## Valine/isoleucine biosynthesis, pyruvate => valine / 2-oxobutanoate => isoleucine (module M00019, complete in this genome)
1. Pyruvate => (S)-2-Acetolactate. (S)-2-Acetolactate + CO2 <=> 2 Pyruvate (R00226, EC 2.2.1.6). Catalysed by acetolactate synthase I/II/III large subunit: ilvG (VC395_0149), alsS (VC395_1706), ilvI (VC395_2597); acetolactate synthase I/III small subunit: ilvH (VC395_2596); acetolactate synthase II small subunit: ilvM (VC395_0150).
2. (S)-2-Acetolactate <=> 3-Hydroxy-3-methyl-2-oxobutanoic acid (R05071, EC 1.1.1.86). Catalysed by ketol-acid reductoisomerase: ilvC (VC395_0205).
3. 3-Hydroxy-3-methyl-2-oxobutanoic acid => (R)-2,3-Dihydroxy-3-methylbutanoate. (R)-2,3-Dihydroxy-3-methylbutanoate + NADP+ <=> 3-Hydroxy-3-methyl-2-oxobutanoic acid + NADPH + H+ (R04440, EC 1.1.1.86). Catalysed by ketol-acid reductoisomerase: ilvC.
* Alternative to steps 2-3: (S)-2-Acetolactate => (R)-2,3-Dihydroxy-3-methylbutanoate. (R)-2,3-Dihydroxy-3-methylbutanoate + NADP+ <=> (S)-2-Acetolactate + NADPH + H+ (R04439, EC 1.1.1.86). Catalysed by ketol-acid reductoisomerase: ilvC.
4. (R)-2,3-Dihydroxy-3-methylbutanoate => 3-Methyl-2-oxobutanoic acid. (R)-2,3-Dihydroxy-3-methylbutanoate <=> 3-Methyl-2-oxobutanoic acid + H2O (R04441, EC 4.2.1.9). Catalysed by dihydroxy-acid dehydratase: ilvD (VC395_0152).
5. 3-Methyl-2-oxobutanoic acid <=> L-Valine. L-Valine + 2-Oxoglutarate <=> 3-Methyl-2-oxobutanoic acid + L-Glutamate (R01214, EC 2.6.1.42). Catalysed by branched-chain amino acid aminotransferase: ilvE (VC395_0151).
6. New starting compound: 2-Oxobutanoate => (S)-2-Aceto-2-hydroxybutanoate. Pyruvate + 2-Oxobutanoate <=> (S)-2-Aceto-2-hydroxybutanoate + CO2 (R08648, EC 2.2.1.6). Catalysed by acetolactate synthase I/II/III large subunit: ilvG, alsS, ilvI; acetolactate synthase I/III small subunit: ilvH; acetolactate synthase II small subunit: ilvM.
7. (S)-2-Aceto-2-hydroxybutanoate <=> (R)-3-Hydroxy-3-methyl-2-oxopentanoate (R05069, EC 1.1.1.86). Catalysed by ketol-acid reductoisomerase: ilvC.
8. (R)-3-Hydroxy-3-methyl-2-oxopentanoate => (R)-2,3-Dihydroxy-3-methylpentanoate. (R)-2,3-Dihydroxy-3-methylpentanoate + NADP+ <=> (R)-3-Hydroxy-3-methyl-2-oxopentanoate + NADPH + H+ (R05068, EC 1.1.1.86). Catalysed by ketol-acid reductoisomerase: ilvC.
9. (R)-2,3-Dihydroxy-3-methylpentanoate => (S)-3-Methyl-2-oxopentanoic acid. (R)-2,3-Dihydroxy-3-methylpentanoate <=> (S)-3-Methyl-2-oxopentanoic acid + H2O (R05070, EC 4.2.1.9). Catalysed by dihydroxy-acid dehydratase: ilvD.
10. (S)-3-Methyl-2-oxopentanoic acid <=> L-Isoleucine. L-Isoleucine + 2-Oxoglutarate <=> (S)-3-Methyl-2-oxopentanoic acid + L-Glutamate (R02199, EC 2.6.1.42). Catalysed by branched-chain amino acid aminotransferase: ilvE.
*****
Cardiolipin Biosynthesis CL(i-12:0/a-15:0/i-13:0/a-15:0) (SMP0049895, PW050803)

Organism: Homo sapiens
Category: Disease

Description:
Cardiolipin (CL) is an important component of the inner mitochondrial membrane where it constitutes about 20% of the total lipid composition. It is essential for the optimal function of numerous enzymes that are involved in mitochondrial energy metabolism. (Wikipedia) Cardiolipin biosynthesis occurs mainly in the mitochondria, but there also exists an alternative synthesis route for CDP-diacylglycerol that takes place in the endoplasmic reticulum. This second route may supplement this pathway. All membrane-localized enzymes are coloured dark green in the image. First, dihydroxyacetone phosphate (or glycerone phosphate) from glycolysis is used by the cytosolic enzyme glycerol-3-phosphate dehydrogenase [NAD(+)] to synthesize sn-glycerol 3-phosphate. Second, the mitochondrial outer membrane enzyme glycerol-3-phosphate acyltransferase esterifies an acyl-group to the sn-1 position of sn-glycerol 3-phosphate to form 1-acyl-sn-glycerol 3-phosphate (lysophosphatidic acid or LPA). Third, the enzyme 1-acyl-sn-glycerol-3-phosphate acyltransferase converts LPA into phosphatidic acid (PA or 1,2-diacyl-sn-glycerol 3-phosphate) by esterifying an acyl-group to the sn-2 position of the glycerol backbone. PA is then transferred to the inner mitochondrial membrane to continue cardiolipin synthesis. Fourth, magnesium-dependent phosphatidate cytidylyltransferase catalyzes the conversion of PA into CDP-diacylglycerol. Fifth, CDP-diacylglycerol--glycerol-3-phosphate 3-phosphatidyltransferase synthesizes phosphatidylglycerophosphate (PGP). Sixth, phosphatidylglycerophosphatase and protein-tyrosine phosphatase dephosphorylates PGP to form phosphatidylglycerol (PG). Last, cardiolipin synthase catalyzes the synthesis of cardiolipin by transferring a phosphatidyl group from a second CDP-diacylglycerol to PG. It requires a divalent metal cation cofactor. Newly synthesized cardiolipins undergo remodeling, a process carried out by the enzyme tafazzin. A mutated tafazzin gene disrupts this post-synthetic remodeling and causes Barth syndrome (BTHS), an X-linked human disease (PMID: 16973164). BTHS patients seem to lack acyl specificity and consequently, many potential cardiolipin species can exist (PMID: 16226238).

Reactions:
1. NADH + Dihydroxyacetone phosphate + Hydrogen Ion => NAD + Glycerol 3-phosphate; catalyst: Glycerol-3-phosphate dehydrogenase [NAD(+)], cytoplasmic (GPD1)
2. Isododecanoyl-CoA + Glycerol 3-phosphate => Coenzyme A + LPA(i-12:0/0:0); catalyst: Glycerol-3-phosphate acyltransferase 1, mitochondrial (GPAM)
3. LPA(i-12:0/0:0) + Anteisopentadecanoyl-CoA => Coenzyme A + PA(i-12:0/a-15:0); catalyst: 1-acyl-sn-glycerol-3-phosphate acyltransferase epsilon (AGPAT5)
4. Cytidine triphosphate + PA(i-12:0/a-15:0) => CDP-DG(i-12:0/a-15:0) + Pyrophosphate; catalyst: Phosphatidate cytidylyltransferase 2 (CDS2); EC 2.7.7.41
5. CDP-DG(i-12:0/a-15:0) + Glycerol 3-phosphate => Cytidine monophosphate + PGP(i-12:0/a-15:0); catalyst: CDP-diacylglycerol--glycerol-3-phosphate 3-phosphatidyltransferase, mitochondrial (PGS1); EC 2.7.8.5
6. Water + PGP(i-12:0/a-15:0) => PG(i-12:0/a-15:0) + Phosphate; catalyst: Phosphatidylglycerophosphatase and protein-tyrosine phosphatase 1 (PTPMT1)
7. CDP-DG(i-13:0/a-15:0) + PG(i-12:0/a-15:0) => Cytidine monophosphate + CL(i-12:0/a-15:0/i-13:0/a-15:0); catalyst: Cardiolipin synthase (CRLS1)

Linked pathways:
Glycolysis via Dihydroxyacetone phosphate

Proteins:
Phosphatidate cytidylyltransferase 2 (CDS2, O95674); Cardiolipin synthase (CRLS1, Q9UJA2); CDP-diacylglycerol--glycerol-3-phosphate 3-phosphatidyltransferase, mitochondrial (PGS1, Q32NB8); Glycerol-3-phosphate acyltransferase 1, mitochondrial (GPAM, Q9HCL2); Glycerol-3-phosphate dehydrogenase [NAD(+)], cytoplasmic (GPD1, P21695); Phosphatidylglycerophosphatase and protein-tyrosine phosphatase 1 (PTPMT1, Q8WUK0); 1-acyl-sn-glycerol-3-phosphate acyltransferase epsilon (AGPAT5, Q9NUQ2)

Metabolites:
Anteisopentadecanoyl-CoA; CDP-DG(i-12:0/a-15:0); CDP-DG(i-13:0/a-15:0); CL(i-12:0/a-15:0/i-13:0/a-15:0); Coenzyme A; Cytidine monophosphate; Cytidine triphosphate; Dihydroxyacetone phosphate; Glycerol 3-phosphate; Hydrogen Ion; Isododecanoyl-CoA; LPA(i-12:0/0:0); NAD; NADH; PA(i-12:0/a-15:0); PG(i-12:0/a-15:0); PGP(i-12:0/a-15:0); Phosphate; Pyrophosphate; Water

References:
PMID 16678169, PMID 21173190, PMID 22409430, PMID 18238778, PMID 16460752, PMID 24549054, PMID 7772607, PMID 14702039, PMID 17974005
*****
» Instructions for the task: Above is a listing; print exactly its lines from the one with "5. 3-Methyl-2-oxobutanoic acid" through the one with "10. (S)-3-Methyl-2-oxopentanoic acid", and no other lines.

» Written answer:
5. 3-Methyl-2-oxobutanoic acid <=> L-Valine. L-Valine + 2-Oxoglutarate <=> 3-Methyl-2-oxobutanoic acid + L-Glutamate (R01214, EC 2.6.1.42). Catalysed by branched-chain amino acid aminotransferase: ilvE (VC395_0151).
6. New starting compound: 2-Oxobutanoate => (S)-2-Aceto-2-hydroxybutanoate. Pyruvate + 2-Oxobutanoate <=> (S)-2-Aceto-2-hydroxybutanoate + CO2 (R08648, EC 2.2.1.6). Catalysed by acetolactate synthase I/II/III large subunit: ilvG, alsS, ilvI; acetolactate synthase I/III small subunit: ilvH; acetolactate synthase II small subunit: ilvM.
7. (S)-2-Aceto-2-hydroxybutanoate <=> (R)-3-Hydroxy-3-methyl-2-oxopentanoate (R05069, EC 1.1.1.86). Catalysed by ketol-acid reductoisomerase: ilvC.
8. (R)-3-Hydroxy-3-methyl-2-oxopentanoate => (R)-2,3-Dihydroxy-3-methylpentanoate. (R)-2,3-Dihydroxy-3-methylpentanoate + NADP+ <=> (R)-3-Hydroxy-3-methyl-2-oxopentanoate + NADPH + H+ (R05068, EC 1.1.1.86). Catalysed by ketol-acid reductoisomerase: ilvC.
9. (R)-2,3-Dihydroxy-3-methylpentanoate => (S)-3-Methyl-2-oxopentanoic acid. (R)-2,3-Dihydroxy-3-methylpentanoate <=> (S)-3-Methyl-2-oxopentanoic acid + H2O (R05070, EC 4.2.1.9). Catalysed by dihydroxy-acid dehydratase: ilvD.
10. (S)-3-Methyl-2-oxopentanoic acid <=> L-Isoleucine. L-Isoleucine + 2-Oxoglutarate <=> (S)-3-Methyl-2-oxopentanoic acid + L-Glutamate (R02199, EC 2.6.1.42). Catalysed by branched-chain amino acid aminotransferase: ilvE.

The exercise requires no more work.